Task prompt.
Every line of the material below that holds the string "glutamate" should be copied.

─── Task inputs

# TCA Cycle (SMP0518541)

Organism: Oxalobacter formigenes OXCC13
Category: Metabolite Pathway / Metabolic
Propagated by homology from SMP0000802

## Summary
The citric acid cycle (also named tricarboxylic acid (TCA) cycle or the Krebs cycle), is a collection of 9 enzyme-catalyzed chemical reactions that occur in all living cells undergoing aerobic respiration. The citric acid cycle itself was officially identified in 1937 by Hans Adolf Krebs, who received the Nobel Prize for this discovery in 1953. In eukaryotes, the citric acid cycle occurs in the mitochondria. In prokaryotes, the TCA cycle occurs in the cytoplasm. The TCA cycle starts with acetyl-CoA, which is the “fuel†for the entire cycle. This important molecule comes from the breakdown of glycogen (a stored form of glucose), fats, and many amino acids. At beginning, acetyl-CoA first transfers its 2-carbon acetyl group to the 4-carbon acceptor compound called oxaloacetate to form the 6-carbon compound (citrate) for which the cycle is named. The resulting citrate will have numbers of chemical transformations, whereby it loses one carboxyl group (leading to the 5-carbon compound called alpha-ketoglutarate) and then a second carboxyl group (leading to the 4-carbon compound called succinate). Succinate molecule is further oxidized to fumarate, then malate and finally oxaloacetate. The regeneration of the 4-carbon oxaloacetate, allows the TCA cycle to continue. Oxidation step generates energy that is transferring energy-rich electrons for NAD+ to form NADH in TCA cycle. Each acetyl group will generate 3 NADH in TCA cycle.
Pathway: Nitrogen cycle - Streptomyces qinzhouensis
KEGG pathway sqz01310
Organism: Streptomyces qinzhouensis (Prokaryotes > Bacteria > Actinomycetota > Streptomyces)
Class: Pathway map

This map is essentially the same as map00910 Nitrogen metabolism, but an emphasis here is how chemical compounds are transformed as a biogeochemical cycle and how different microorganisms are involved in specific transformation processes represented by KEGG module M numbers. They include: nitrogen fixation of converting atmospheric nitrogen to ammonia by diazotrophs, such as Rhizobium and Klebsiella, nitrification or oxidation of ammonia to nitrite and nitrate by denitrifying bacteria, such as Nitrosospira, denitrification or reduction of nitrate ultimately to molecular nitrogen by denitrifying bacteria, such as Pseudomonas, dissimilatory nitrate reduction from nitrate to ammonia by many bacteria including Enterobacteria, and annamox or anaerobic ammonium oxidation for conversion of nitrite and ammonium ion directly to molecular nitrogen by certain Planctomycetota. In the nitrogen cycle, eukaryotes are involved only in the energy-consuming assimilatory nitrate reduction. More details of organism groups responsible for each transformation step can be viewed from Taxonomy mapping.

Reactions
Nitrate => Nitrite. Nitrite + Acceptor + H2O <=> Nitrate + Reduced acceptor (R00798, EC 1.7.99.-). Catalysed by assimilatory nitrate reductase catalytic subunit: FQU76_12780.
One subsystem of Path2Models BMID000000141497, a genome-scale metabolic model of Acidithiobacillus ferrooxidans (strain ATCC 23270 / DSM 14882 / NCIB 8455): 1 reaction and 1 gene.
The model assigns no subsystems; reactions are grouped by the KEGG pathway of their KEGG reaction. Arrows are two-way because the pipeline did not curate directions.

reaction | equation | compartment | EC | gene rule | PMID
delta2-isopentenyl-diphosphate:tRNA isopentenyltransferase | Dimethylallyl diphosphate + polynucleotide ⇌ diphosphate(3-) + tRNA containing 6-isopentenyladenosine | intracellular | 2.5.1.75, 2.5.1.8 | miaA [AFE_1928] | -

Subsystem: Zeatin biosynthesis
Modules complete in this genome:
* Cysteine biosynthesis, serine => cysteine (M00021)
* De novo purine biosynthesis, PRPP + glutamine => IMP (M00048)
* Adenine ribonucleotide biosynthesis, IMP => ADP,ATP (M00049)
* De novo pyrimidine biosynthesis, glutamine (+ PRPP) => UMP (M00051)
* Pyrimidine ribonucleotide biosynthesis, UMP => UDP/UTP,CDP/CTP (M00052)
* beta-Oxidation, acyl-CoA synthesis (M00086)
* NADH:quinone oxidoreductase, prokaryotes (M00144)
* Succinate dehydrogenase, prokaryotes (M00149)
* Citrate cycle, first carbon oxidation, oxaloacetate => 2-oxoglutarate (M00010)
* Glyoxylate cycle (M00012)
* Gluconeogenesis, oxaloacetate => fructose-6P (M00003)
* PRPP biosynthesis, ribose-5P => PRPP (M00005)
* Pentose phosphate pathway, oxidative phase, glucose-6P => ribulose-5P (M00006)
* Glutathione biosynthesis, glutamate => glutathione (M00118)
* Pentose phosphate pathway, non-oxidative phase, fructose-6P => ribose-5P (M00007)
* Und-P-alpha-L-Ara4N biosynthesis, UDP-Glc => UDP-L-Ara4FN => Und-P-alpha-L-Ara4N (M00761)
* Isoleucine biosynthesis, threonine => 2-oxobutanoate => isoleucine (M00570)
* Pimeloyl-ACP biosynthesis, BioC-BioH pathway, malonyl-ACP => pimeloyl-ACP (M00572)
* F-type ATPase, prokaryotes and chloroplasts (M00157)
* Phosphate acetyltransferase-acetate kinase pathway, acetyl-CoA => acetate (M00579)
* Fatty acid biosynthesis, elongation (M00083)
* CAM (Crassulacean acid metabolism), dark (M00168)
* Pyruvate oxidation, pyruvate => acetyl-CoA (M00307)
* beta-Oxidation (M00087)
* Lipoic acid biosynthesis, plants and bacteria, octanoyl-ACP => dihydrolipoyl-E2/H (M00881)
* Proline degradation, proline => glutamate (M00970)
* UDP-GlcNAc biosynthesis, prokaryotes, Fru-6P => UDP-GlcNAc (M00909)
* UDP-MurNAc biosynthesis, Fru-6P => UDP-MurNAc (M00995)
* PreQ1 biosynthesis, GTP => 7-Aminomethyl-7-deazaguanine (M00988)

──────

Solution to this exercise.
* Glutathione biosynthesis, glutamate => glutathione (M00118)
* Proline degradation, proline => glutamate (M00970)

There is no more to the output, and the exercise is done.